- Zandvoort original layout

Race details
- Date: 18 July 1965
- Official name: XIII Grote Prijs van Nederland
- Location: Circuit Park Zandvoort Zandvoort, Netherlands
- Course: Permanent racing facility
- Course length: 4.193 km (2.605 miles)
- Distance: 80 laps, 335.440 km (208.433 miles)

Pole position
- Driver: Graham Hill; / BRM
- Time: 1:30.7

Fastest lap
- Driver: Jim Clark / Lotus-Climax
- Time: 1:30.6 on lap 5

Podium
- First: Jim Clark; / Lotus-Climax
- Second: Jackie Stewart; / BRM
- Third: Dan Gurney; / Brabham-Climax

= 1965 Dutch Grand Prix =

The 1965 Dutch Grand Prix was a Formula One motor race held at Zandvoort on 18 July 1965. It was race 6 of 10 in both the 1965 World Championship of Drivers and the 1965 International Cup for Formula One Manufacturers. The 80-lap race was won by Lotus driver Jim Clark after he started from second position. Jackie Stewart finished second for the BRM team and Brabham driver Dan Gurney came in third.

== Race report ==

There was drama before the race when Lotus boss Colin Chapman punched a policeman, Chapman was arrested hours after the race but the Dutch police kept him in for two days.

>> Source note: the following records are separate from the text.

One subsystem of Prokaryote_Universal (emmamglass/reconstructor), a genome-scale metabolic model of an organism or community that the file does not name: 9 reactions.
The model file names no subsystems; reactions are grouped by the subsystem or pathway that their identifiers have in BiGG, VMH, KEGG or MetaCyc.

1. echinocandin D dihydroxylase
   2 NADPH + 2 O2 + 2 H+ + echinocandin D => 2 H2O + 2 NADP + echinocandin C  (cytosol)

2. rxn40726_c
   NADPH + O2 + H+ + echinocandin C => H2O + NADP + echinocandin B  (cytosol)

3. rxn43805_c, EC 6.1.-.-
   ATP + Linoleate => PPi + linoleyl-AMP  (cytosol)

4. rxn47385_c
   ATP + Ornithine + CPD-17732 <=> ADP + Phosphate + H+ + CPD-17733  (cytosol)

5. exhinocandin synthetase
   ATP + L-Threonine + CPD-17733 <=> ADP + Phosphate + H+ + CPD-17741  (cytosol)

6. rxn43015_c
   ATP + trans-4-Hydroxy-L-proline + CPD-17741 <=> ADP + Phosphate + H+ + CPD-17743  (cytosol)

7. rxn41539_c
   ATP + 3-hydroxy-L-homotyrosine + CPD-17743 <=> ADP + Phosphate + H+ + CPD-17744  (cytosol)

8. rxn48505_c
   ATP + L-Threonine + CPD-17744 <=> ADP + Phosphate + H+ + CPD-17746  (cytosol)

9. rxn47205_c
   ATP + 3-hydroxy-4-methyl-L-proline + CPD-17746 <=> ADP + Phosphate + H+ + CPD-17750  (cytosol)

Subsystem: echinocandin B biosynthesis
15070 (SBRG/Pseudomonas_putida_GEMs): Xenobiotic tolerance
Organism: an organism or community that the file does not name
10 reactions and 9 genes.
The model file names no subsystems; reactions are grouped by the subsystem or pathway that their identifiers have in BiGG, VMH, KEGG or MetaCyc.

1. TNT nitroreductase 4 Hydroxylamino 2 6 dinitrotoluene
   H+ + 2 NADPH + 2 4 6 Trinitrotoluene -> 4 Hydroxylamino 2 6 dinitrotoluene + H2O + 2 NADP+  (cytosol)
   Genes: PP_1254 or PP_0920 or PP_1478 or PP_3173

2. 2 4 6 dinitrotoluene meisenheimer dihydrideTNT derived hydroxylamines condensation
   4 Hydroxylamino 2 6 dinitrotoluene + 2 4 6 trinitrotoluene Meisenheimer dihydride complex -> N N bis 3 5 dinitrotolyl amine + H2O + Nitrite  (cytosol)
   Genes: PP_s0001

3. N N bis 3 5 dinitrotolyl amine extrusion pump
   N N bis 3 5 dinitrotolyl amine [cytosol] + H+ [compartment p] -> N N bis 3 5 dinitrotolyl amine [extracellular space] + H+ [cytosol]
   Genes: PP_3425 and PP_3426 and PP_3427

4. TNT nitroreductase 4 Hydroxylamino 2 6 dinitrotoluene
   H+ + 2 NADH + 2 4 6 Trinitrotoluene -> 4 Hydroxylamino 2 6 dinitrotoluene + H2O + 2 NAD+  (cytosol)
   Genes: nfnB [PP_2432]

5. TNT nitroreductase 2 Hydroxylamino 4 6 dinitrotoluene
   H+ + 2 NADPH + 2 4 6 Trinitrotoluene -> 2 Hydroxylamino 4 6 dinitrotoluene + H2O + 2 NADP+  (cytosol)
   Genes: PP_1254 or PP_0920 or PP_1478 or PP_3173

6. 2 4 6 dinitrotoluene meisenheimer dihydrideTNT derived hydroxylamines condensation
   2 Hydroxylamino 4 6 dinitrotoluene + 2 4 6 trinitrotoluene Meisenheimer dihydride complex -> N 2 methyl 3 5 dinitrophenyl 4 methyl 3 5 dinitroaniline + H2O + Nitrite  (cytosol)
   Genes: PP_s0001

7. N 2 methyl 3 5 dinitrophenyl 4 methyl 3 5 dinitroaniline extrusion pump
   N 2 methyl 3 5 dinitrophenyl 4 methyl 3 5 dinitroaniline [cytosol] + H+ [compartment p] -> N 2 methyl 3 5 dinitrophenyl 4 methyl 3 5 dinitroaniline [extracellular space] + H+ [cytosol]
   Genes: PP_3425 and PP_3426 and PP_3427

8. TNT nitroreductase Meisenheimer monohydride complex forming
   H+ + NADPH + 2 2 4 6 Trinitrotoluene -> NADP+ + 2 2 4 6 Trinitrotoluene Meisenheimer monohydride complex  (cytosol)
   Genes: PP_0920

9. TNT nitroreductase Meisenheimer dihydride complex forming
   H+ + NADPH + 2 2 4 6 Trinitrotoluene Meisenheimer monohydride complex -> NADP+ + 2 2 4 6 trinitrotoluene Meisenheimer dihydride complex  (cytosol)
   Genes: PP_0920

10. 2 4 6 trinitrotoluene extrusion pump
   H+ [compartment p] + 2 4 6 Trinitrotoluene [cytosol] -> H+ [cytosol] + 2 4 6 Trinitrotoluene [extracellular space]
   Genes: PP_3425 and PP_3426 and PP_3427

Genes: PP_3425, PP_3426, PP_3427, PP_s0001, PP_1254, PP_0920, PP_1478, PP_3173, nfnB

Honda capitalised on their long hours of testing at Zandvoort when Ginther claimed a front-row space with Graham Hill and Clark. He shot into the lead for the first 2 laps. Hill took the lead and then Clark overtook him on lap 6. Hill fell back with rev counter problems and Stewart was left to duel with first Gurney and then Clark-ending up with a Scottish 1–2.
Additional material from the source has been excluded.